- **Exercise directions**: Find how many lines in the material below contain the word "metabolism" and give only that number.

- **Data shown**:
- - -
Organism: Trochodendron aralioides
Source: MapMan bin assignment (PLAZA 5.0)

Genes assigned to this bin (8):
TAR627G0123, TAR626G1937, TAR365G0112, TAR374G0976, TAR636G2442, TAR369G0717, TAR623G1128, TAR636G1176

MapMan bin: Amino acid metabolism > biosynthesis > shikimate family > phenylalanine and tyrosine > arogenate dehydratase (ADT)
Identifier: 4.1.5.2.4
Parent terms: is a Amino acid metabolism > biosynthesis > shikimate family > phenylalanine and tyrosine
r_0028: 2-methylcitrate synthase | H2O + oxaloacetate + propionyl-CoA → 2-methylcitrate + CoA + H+ | mitochondrion | 2.3.3.1 | CIT3 | -
r_1088: valine transaminase, mitochondiral | 2-oxoglutarate + L-valine ⇌ 3-methyl-2-oxobutanoate + L-glutamate | mitochondrion | 2.6.1.42 | BAT1 | -
r_0818: ornithine transacetylase | L-glutamate + N(2)-acetyl-L-ornithine → N-acetyl-L-glutamate + ornithine | mitochondrion | 2.3.1.1, 2.3.1.35 | ARG7 | -
r_1838: homocitrate synthase | 2-oxoglutarate + acetyl-CoA + H2O → CoA + H+ + homocitrate | mitochondrion | 2.3.3.14 | LYS21 | -
r_0027: 2-methylcitrate dehydratase | homocitrate ⇌ but-1-ene-1,2,4-tricarboxylic acid + H2O | mitochondrion | 4.2.1.36 | LYS4 | -
r_0542: homoacontinate hydratase | but-1-ene-1,2,4-tricarboxylic acid + H2O ⇌ homoisocitrate | mitochondrion | 4.2.1.36 | ACO2 or LYS4 | -
r_0545: homoisocitrate dehydrogenase | homoisocitrate + NAD → 2-oxoadipic acid + CO2 + H+ + NADH | mitochondrion | 1.1.1.87 | LYS12 | -
r_2131: isocitrate dehydrogenase | isocitrate + NADP(+) → 2-oxoglutarate + CO2 + NADPH | mitochondrion | 1.1.1.42 | IDP1 | -
r_0178: aldehyde dehydrogenase (indole-3-acetaldehyde, NADP) | H2O + indol-3-ylacetaldehyde + NADP(+) → 2 H+ + indole-3-acetate + NADPH | mitochondrion | 1.2.1.5 | ALD5 | -
r_0032: 3',5'-bisphosphate nucleotidase | adenosine 3',5'-bismonophosphate + H2O → AMP + phosphate | cytoplasm | 3.1.3.7 | MET22 | -
r_0097: acetolactate synthase | H+ + 2 pyruvate → 2-acetyllactic acid + CO2 | mitochondrion | 2.2.1.6 | (ILV6 and ILV2) or ILV2 | -
r_0096: acetohydroxy acid isomeroreductase | 2-acetyllactic acid + H+ + NADPH → (R)-2,3-dihydroxy-3-methylbutanoate + NADP(+) | mitochondrion | 1.1.1.86 | ILV5 | -
r_0352: dihydroxy-acid dehydratase (2,3-dihydroxy-3-methylbutanoate) | (R)-2,3-dihydroxy-3-methylbutanoate → 3-methyl-2-oxobutanoate + H2O | mitochondrion | 4.2.1.9 | ILV3 | -
r_0100: acetyl-CoA C-acyltransferase (palmitoyl-CoA) | 3-oxooctadecanoyl-CoA + CoA → acetyl-CoA + palmitoyl-CoA | peroxisome | 2.3.1.16 | POT1 | -
r_0301: citrate synthase, peroxisomal | acetyl-CoA + H2O + oxaloacetate → citrate + CoA + H+ | peroxisome | 2.3.3.16 | CIT1 | -
r_0101: acetyl-CoA C-acyltransferase (tetracosanoyl-CoA) | 3-oxohexacosanoyl-CoA + CoA → acetyl-CoA + tetracosanoyl-CoA | peroxisome | 2.3.1.16 | POT1 | -
r_0102: acetyl-CoA C-acyltransferase (myristoyl-CoA) | 3-oxopalmitoyl-CoA + CoA → acetyl-CoA + myristoyl-CoA | peroxisome | 2.3.1.16 | POT1 | -
r_0105: acetyl-CoA C-acyltransferase (lauroyl-CoA) | 3-oxotetradecanoyl-CoA + CoA → acetyl-CoA + lauroyl-CoA | peroxisome | 2.3.1.16 | POT1 | -
r_0106: acetyl-CoA C-acyltransferase (octanoyl-CoA) | 3-oxodecanoyl-CoA + CoA → acetyl-CoA + octanoyl-CoA | peroxisome | 2.3.1.16 | POT1 | -
r_0107: acetyl-CoA C-acyltransferase (decanoyl-CoA) | 3-oxolauroyl-CoA + CoA → acetyl-CoA + decanoyl-CoA | peroxisome | 2.3.1.16 | POT1 | -
r_0114: acetyl-CoA synthetase nuclear | acetate + ATP + CoA → acetyl-CoA + AMP + diphosphate | nucleus | 6.2.1.1 | ACS1 | -
r_0543: homocitrate synthase | 2-oxoglutarate + acetyl-CoA + H2O → CoA + H+ + homocitrate | nucleus | 2.3.3.14 | LYS21 | -
r_0143: adenosine monophosphate deaminase | AMP + H+ + H2O → ammonium + IMP | cytoplasm | 3.5.4.6 | AMD1 | -
r_0148: adenylate kinase | AMP + ATP → 2 ADP | cytoplasm | 2.7.4.3 | FAP7 or ADK1 | -
r_0149: adenylate kinase | AMP + ATP → 2 ADP | mitochondrion | 2.7.4.10 | ADK2 | -
r_0150: adenylate kinase (GTP) | AMP + GTP ⇌ ADP + GDP | mitochondrion | 2.7.4.10 | ADK2 | -
r_0152: adenylosuccinate lyase | adenylo-succinate ⇌ AMP + fumarate | cytoplasm | 4.3.2.2 | ADE13 | -
r_0207: argininosuccinate lyase | (N(omega)-L-arginino)succinic acid ⇌ fumarate + L-arginine | cytoplasm | 4.3.2.1 | DED81 | -
r_0452: fumarase, cytoplasmic | fumarate + H2O ⇌ (S)-malate | cytoplasm | 4.2.1.2 | FUM1 | -
r_0206: arginase | H2O + L-arginine → ornithine + urea | cytoplasm | 3.5.3.1 | CAR1 | -
r_0816: ornithine carbamoyltransferase | carbamoyl phosphate + ornithine → H+ + L-citrulline + phosphate | cytoplasm | 2.1.3.3 | ARG3 | -
r_0208: argininosuccinate synthase | ATP + L-aspartate + L-citrulline ⇌ (N(omega)-L-arginino)succinic acid + AMP + diphosphate + H+ | cytoplasm | 6.3.4.5 | ARG1 | -
r_0817: ornithine decarboxylase | H+ + ornithine → CO2 + putrescine | cytoplasm | 4.1.1.17 | SPE1 | -
r_0165: mitochondrial alcohol dehydrogenase | acetaldehyde + H+ + NADH → ethanol + NAD | mitochondrion | 1.1.1.1 | ADH4 or ADH3 | -
r_0167: aldehyde dehydrogenase (2-methylbutanol, NAD) | 2-methylbutanal + H+ + NADH → 2-methylbutanol + NAD | mitochondrion | 1.1.1.1 | ADH4 or ADH3 | -
r_0169: aldehyde dehydrogenase (2-phenylethanol, NAD) | H+ + NADH + phenylacetaldehyde → 2-phenylethanol + NAD | cytoplasm | 1.1.1.-, 1.1.1.1, 1.1.1.284 | ADH3 or SFA1 | -
r_0170: aldehyde dehydrogenase (2-phenylethanol, NAD) | H+ + NADH + phenylacetaldehyde → 2-phenylethanol + NAD | mitochondrion | 1.1.1.1 | ADH4 or ADH3 | -
r_0171: aldehyde dehydrogenase (2-phenylethanol, NADP) | H+ + NADPH + phenylacetaldehyde → 2-phenylethanol + NADP(+) | cytoplasm | 1.1.1.2 | ADH7 | -
r_0174: aldehyde dehydrogenase (acetylaldehyde, NAD) | acetaldehyde + H2O + NAD → acetate + 2 H+ + NADH | mitochondrion | 1.2.1.5 | ALD5 | -
r_0176: aldehyde dehydrogenase (indole-3-acetaldehyde, NAD) | H2O + indol-3-ylacetaldehyde + NAD → 2 H+ + indole-3-acetate + NADH | mitochondrion | 1.2.1.5 | ALD5 | -
r_0180: aldehyde dehydrogenase (isoamyl alcohol, NAD) | 3-methylbutanal + H+ + NADH → isoamylol + NAD | mitochondrion | 1.1.1.1 | ADH4 or ADH3 | -
r_0183: aldehyde dehydrogenase (isobutyl alcohol, NAD) | H+ + isobutyraldehyde + NADH → isobutanol + NAD | mitochondrion | 1.1.1.1 | ADH4 or ADH3 | -
r_0187: aldehyde dehydrogenase (tryptophol, NAD) | H+ + indol-3-ylacetaldehyde + NADH → NAD + tryptophol | mitochondrion | 1.1.1.1 | ADH4 or ADH3 | -
r_0201: Aminobutyraldehyde dehydrogenase | 4-aminobutanal + H2O + NAD → gamma-aminobutyrate + 2 H+ + NADH | mitochondrion | 1.2.1.5 | ALD5 | -
r_0215: aspartate kinase | ATP + L-aspartate → 4-phospho-L-aspartate + ADP | cytoplasm | 2.7.2.4 | HOM3 | -
r_0219: aspartate-semialdehyde dehydrogenase | 4-phospho-L-aspartate + H+ + NADPH → L-aspartate 4-semialdehyde + NADP(+) + phosphate | cytoplasm | 1.2.1.11 | HOM2 | -
r_0546: homoserine dehydrogenase (NADH) | H+ + L-aspartate 4-semialdehyde + NADH → L-homoserine + NAD | cytoplasm | 1.1.1.3 | HOM6 | -
r_0547: homoserine dehydrogenase (NADP) | H+ + L-aspartate 4-semialdehyde + NADPH → L-homoserine + NADP(+) | cytoplasm | 1.1.1.3 | HOM6 | -
r_0244: C-s24 sterol reductase | ergosta-5,7,22,24(28)-tetraen-3beta-ol + H+ + NADPH → ergosterol + NADP(+) | endoplasmic reticulum | 1.3.1.71 | ERG4 | -
r_0249: CAAX farnesyltransferase | 4-hydroxybenzoate + nonaprenyl diphosphate ⇌ diphosphate + 2 H+ + nonaprenyl 4-hydroxybenzoate | cytoplasm | 2.5.1.58 | RAM1 and RAM2 | -
r_0255: catalase | 2 hydrogen peroxide → 2 H2O + oxygen | cytoplasm | 1.11.1.6 | CTT1 | -
r_0256: catalase | 2 hydrogen peroxide → 2 H2O + oxygen | peroxisome | 1.11.1.6 | CTA1 | -
r_0303: citrate to cis-aconitate(3-), cytoplasmic | citrate ⇌ cis-aconitate + H2O | cytoplasm | 4.2.1.3 | ACO2 | -
r_2305: cis-aconitate(3-) to isocitrate | cis-aconitate + H2O ⇌ isocitrate | cytoplasm | 4.2.1.3 | ACO2 | -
- - -
- **Finished task**: 2